Sometimes I miss my wife so I go into the bathroom where Liz is soaking in the tub reading and I sit on the floor reading my own book. It’s her private time so I don’t disturb her with talk. Liz doesn’t acknowledge my presence, not even when she puts her book down to add more hot water. If she would let the hot water run slowly she wouldn’t have to worry about adding any. I’ve told her this before. She’ll come out of the bathroom after I’ve left when she’s pretty sure that I’ve fallen asleep.

It’s no different at work. The other sales people hide in groups talking and go out to lunch together. My office manager picks up her phone when she sees me approaching her office. The secretary passes messages to me via email and the other salespeople in the office leave me voice messages as opposed to walking over and talking to me.

Sara and Sasha, the twins in the Bronx worry me. I tell them I’d feel better if they moved to Brooklyn, or even Queens. They call their Mother but I never seem to get them in when I call. I’d hate to believe they’re screening their calls and I’m not making it through the screening.

Sorry we missed your call, they’ll email and add a couple of more sentences before adding their standard, “See ya, gotta run." Mickey, my son in Montana, calls on my birthday and sends a card on Father’s Day. He uses a pay phone for his call so the automated operator always interrupts his three-minute call with a fifteen second warning.

I offer to meet him outside the camp for a get-together but there’s never been a convenient time. Sara and Sasha can’t commit to planning a dinner or lunch together. They do get together with their mother several times a year. Her schedule’s more in tune with theirs.

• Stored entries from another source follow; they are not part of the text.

16. 2-Propyn-1-al:NAD+ oxidoreductase, EC 1.2.1.3, 1.1.1.70
   H2O + NAD + 2-Propyn-1-al <=> 2 H+ + NADH + Propynoate  (cytosol)
   Genes: gnl_DSMZ_unitig_0_quiver_consensus_1021411_1022826 or gnl_DSMZ_unitig_0_quiver_consensus_1032980_1034398 or gnl_DSMZ_unitig_0_quiver_consensus_1567961_1566486 or gnl_DSMZ_unitig_0_quiver_consensus_2879809_2881311 or gnl_DSMZ_unitig_0_quiver_consensus_3071914_3070475
   KEGG R02940; MetaNetX MNXR107839

17. D-Glucuronolactone:NAD+ oxidoreductase, EC 1.2.1.3, 1.1.1.70
   2 H2O + NAD + Glucurone => 3 H+ + NADH + D-Glucarate  (cytosol)
   Genes: gnl_DSMZ_unitig_0_quiver_consensus_1021411_1022826 or gnl_DSMZ_unitig_0_quiver_consensus_1032980_1034398 or gnl_DSMZ_unitig_0_quiver_consensus_1567961_1566486 or gnl_DSMZ_unitig_0_quiver_consensus_2879809_2881311 or gnl_DSMZ_unitig_0_quiver_consensus_3071914_3070475
   KEGG R02957; MetaNetX MNXR95753

18. 4-Trimethylammoniobutanal:NAD+ 1-oxidoreductase, EC 1.2.1.47
   H2O + NAD + 4-Trimethylammoniobutanal <=> 2 H+ + NADH + gamma-butyrobetaine  (cytosol)
   Genes: gnl_DSMZ_unitig_0_quiver_consensus_1021411_1022826 or gnl_DSMZ_unitig_0_quiver_consensus_1032977_1034404 or gnl_DSMZ_unitig_0_quiver_consensus_1567967_1566525 or gnl_DSMZ_unitig_0_quiver_consensus_2459018_2457528 or gnl_DSMZ_unitig_0_quiver_consensus_2879809_2881311 or gnl_DSMZ_unitig_0_quiver_consensus_3071914_3070475 or gnl_DSMZ_unitig_0_quiver_consensus_3193510_3192083
   KEGG R03283; MetaNetX MNXR108074

19. 3,4-Dihydroxyphenylacetaldehyde:NAD+ oxidoreductase, EC 1.2.1.29
   H2O + NAD + Protocatechuatealdehyde <=> 2 H+ + NADH + Homoprotocatechuate  (cytosol)
   Genes: gnl_DSMZ_unitig_0_quiver_consensus_1021363_1022832 or gnl_DSMZ_unitig_0_quiver_consensus_1032980_1034398 or gnl_DSMZ_unitig_0_quiver_consensus_1567961_1566486 or gnl_DSMZ_unitig_0_quiver_consensus_2459042_2457567 or gnl_DSMZ_unitig_0_quiver_consensus_2879809_2881311 or gnl_DSMZ_unitig_0_quiver_consensus_3071914_3070475
   KEGG R03300; MetaNetX MNXR94831

20. trans-Oct-2-enoyl-CoA reductase, EC 1.3.1.8
   H+ + NADPH + (2E)-Octenoyl-CoA => NADP + Octanoyl-CoA  (cytosol)
   Genes: gnl_DSMZ_unitig_0_quiver_consensus_2304169_2303027
   KEGG R03776; MetaNetX MNXR95371

21. trans-Dodec-2-enoyl-CoA reductase, EC 1.3.1.8
   H+ + NADPH + (2E)-Dodecenoyl-CoA => NADP + Lauroyl-CoA  (cytosol)
   Genes: gnl_DSMZ_unitig_0_quiver_consensus_2304169_2303027
   KEGG R03856; MetaNetX MNXR95373

22. (S)-Methylmalonate semialdehyde:NAD+ oxidoreductase, EC 1.2.1.3, 1.1.1.70
   H2O + NAD + 3-Oxo-2-methylpropanoate <=> 2 H+ + NADH + Methylmalonate  (cytosol)
   Genes: gnl_DSMZ_unitig_0_quiver_consensus_1021411_1022826 or gnl_DSMZ_unitig_0_quiver_consensus_1032980_1034398 or gnl_DSMZ_unitig_0_quiver_consensus_1567961_1566486 or gnl_DSMZ_unitig_0_quiver_consensus_2879809_2881311 or gnl_DSMZ_unitig_0_quiver_consensus_3071914_3070475

23. trans-Tetradec-2-enoyl-CoA reductase, EC 1.3.1.8
   H+ + NADPH + (2E)-Tetradecenoyl-CoA => NADP + Myristoyl-CoA  (cytosol)
   Genes: gnl_DSMZ_unitig_0_quiver_consensus_2304169_2303027
   KEGG R03989; MetaNetX MNXR95374

24. Imidazole acetaldehyde:NAD+ oxidoreductase, EC 1.2.1.3, 1.1.1.70
   H2O + NAD + Imidazole acetaldehyde <=> 2 H+ + NADH + 4-Imidazoleacetate  (cytosol)
   Genes: gnl_DSMZ_unitig_0_quiver_consensus_1021411_1022826 or gnl_DSMZ_unitig_0_quiver_consensus_1032980_1034398 or gnl_DSMZ_unitig_0_quiver_consensus_1567961_1566486 or gnl_DSMZ_unitig_0_quiver_consensus_2879809_2881311 or gnl_DSMZ_unitig_0_quiver_consensus_3071914_3070475
   KEGG R04065; MetaNetX MNXR95745

25. 4-Hydroxyphenylethanol:NAD+ oxidoreductase, EC 1.1.1.1
   NAD + Tyrosol <=> H+ + NADH + 4-Hydroxyphenylacetaldehyde  (cytosol)
   Genes: gnl_DSMZ_unitig_0_quiver_consensus_2879521_2878382
   KEGG R04304; MetaNetX MNXR108795

26. trans-Dec-2-enoyl-CoA reductase, EC 1.3.1.8
   H+ + NADPH + (2E)-Decenoyl-CoA => NADP + Decanoyl-CoA  (cytosol)
   Genes: gnl_DSMZ_unitig_0_quiver_consensus_2304169_2303027
   KEGG R04753; MetaNetX MNXR109094

27. rxn03282, EC 1.1.1.1
   NAD + 5beta-Cholestane-3alpha,7alpha,26-triol <=> H+ + NADH + 3alpha,7alpha-Dihydroxy-5beta-cholestan-26-al  (cytosol)
   Genes: gnl_DSMZ_unitig_0_quiver_consensus_2879521_2878382
   KEGG R04805; MetaNetX MNXR109129

28. 3alpha,7alpha-Dihydroxy-5beta-cholestan-26-al:NAD+ oxidoreductase, EC 1.2.1.3, 1.1.1.70
   H2O + NAD + 3alpha,7alpha-Dihydroxy-5beta-cholestan-26-al <=> 2 H+ + NADH + 3alpha,7alpha-Dihydroxy-5beta-cholestanate  (cytosol)
   Genes: gnl_DSMZ_unitig_0_quiver_consensus_1021411_1022826 or gnl_DSMZ_unitig_0_quiver_consensus_1032980_1034398 or gnl_DSMZ_unitig_0_quiver_consensus_1567961_1566486 or gnl_DSMZ_unitig_0_quiver_consensus_2879809_2881311 or gnl_DSMZ_unitig_0_quiver_consensus_3071914_3070475
   KEGG R04506; MetaNetX MNXR108934

29. 3,4-Dihydroxyphenylethyleneglycol:NAD+ oxidoreductase, EC 1.1.1.1
   NAD + 3,4-Dihydroxyphenylethyleneglycol <=> H+ + NADH + 3,4-Dihydroxymandelaldehyde  (cytosol)
   Genes: gnl_DSMZ_unitig_0_quiver_consensus_2879521_2878382
   KEGG R04880; MetaNetX MNXR94833

30. 3,4-Dihydroxymandelaldehyde:NAD+ oxidoreductase, EC 1.2.1.5
   H2O + NAD + 3,4-Dihydroxymandelaldehyde <=> 2 H+ + NADH + Dihydroxymandelic acid  (cytosol)
   Genes: gnl_DSMZ_unitig_0_quiver_consensus_1021363_1022832 or gnl_DSMZ_unitig_0_quiver_consensus_1032980_1034398 or gnl_DSMZ_unitig_0_quiver_consensus_1567961_1566486 or gnl_DSMZ_unitig_0_quiver_consensus_2459042_2457567 or gnl_DSMZ_unitig_0_quiver_consensus_2879809_2881311 or gnl_DSMZ_unitig_0_quiver_consensus_3071914_3070475
   KEGG R04882; MetaNetX MNXR109188

31. 3-Methoxy-4-hydroxyphenylglycolaldehyde:NAD+ oxidoreductase, EC 1.2.1.5
   H2O + NAD + 3-Methoxy-4-hydroxyphenylglycolaldehyde <=> 2 H+ + NADH + Vanillylmandelic acid  (cytosol)
   Genes: gnl_DSMZ_unitig_0_quiver_consensus_1021363_1022832 or gnl_DSMZ_unitig_0_quiver_consensus_1032980_1034398 or gnl_DSMZ_unitig_0_quiver_consensus_1567961_1566486 or gnl_DSMZ_unitig_0_quiver_consensus_2459042_2457567 or gnl_DSMZ_unitig_0_quiver_consensus_2879809_2881311 or gnl_DSMZ_unitig_0_quiver_consensus_3071914_3070475
   KEGG R04891; MetaNetX MNXR109196

32. 5-Hydroxyindoleacetaldehyde:NAD+ oxidoreductase, EC 1.2.1.3, 1.1.1.70
   H2O + NAD + 5-Hydroxyindoleacetaldehyde <=> 2 H+ + NADH + 5-Hydroxyindoleacetate  (cytosol)
   Genes: gnl_DSMZ_unitig_0_quiver_consensus_1021411_1022826 or gnl_DSMZ_unitig_0_quiver_consensus_1032980_1034398 or gnl_DSMZ_unitig_0_quiver_consensus_1567961_1566486 or gnl_DSMZ_unitig_0_quiver_consensus_2879809_2881311 or gnl_DSMZ_unitig_0_quiver_consensus_3071914_3070475
   KEGG R04903; MetaNetX MNXR109205

33. N4-Acetylaminobutanal:NAD+ oxidoreductase, EC 1.2.1.3, 1.1.1.70
   H2O + NAD + N4-Acetylaminobutanal <=> 2 H+ + NADH + 4-Acetamidobutanoate  (cytosol)
   Genes: gnl_DSMZ_unitig_0_quiver_consensus_1021411_1022826 or gnl_DSMZ_unitig_0_quiver_consensus_1032980_1034398 or gnl_DSMZ_unitig_0_quiver_consensus_1567961_1566486 or gnl_DSMZ_unitig_0_quiver_consensus_2879809_2881311 or gnl_DSMZ_unitig_0_quiver_consensus_3071914_3070475
   KEGG R05050; MetaNetX MNXR101805

34. Chloroacetaldehyde:NAD+ oxidoreductase, EC 1.2.1.3, 1.1.1.70
   H2O + NAD + 2-Chloroethanal <=> 2 H+ + NADH + Chloroacetic acid  (cytosol)
   Genes: gnl_DSMZ_unitig_0_quiver_consensus_1021411_1022826 or gnl_DSMZ_unitig_0_quiver_consensus_1032980_1034398 or gnl_DSMZ_unitig_0_quiver_consensus_1567961_1566486 or gnl_DSMZ_unitig_0_quiver_consensus_2879809_2881311 or gnl_DSMZ_unitig_0_quiver_consensus_3071914_3070475
   KEGG R05286; MetaNetX MNXR109457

I’m not sure what’s going on in my world. I got the name of a shrink from a friend; actually I overheard a co-worker on the phone from the adjacent cubicle mention her shrink and how much good she was doing her. I asked her for the shrinks name, said it was for a good friend who needed to speak to someone. I’ll get back to you she said and a day or two later she changed her cubicle and left the name on my voice mail. I called the shrink. She told me she wasn’t taking new patients but would put me on a list for the first opening. That was almost a year ago. I’ve left several messages since, but to no avail.

Last week I called a new psychologist whose ad I saw in the local paper and went in for my session. He asked me why I was there and I told him that I get the feeling that people hide from me. Why do I think that he asked and I told him I didn’t know but then I slipped in a few comments on how uninviting his waiting room was and what he could do to improve it. Try some prints by Steiglitz or Adams I suggested. He asked me if I did that often and I asked did what? Give unsolicited advice he said and I told him that it was one of my strong suits, maybe my strongest.  I have the gift to see simple solutions to other people’s problems, even if they don’t know they’re having a problem. Then I told him he had the wrong kind of chin for bow ties and should consider wearing a turtleneck—it could be your trademark I added. Do you ever have a conversation without giving advice he asked and I told him that he made me sound critical of other people and he said that’s what it sounded like to him and I told him that in his line of work he shouldn’t be quite so sensitive. He said that I was insensitive to other’s feelings and that was probably the root of my problem and since time was about up maybe we could delve into it the next session and I told him that I’d call for an appointment when I had my calendar, but I knew that I wouldn’t because if I walked in and he was wearing a bow tie again I’d have no respect for him. After all, how could I be expected to take advice from someone who couldn’t take good advice himself?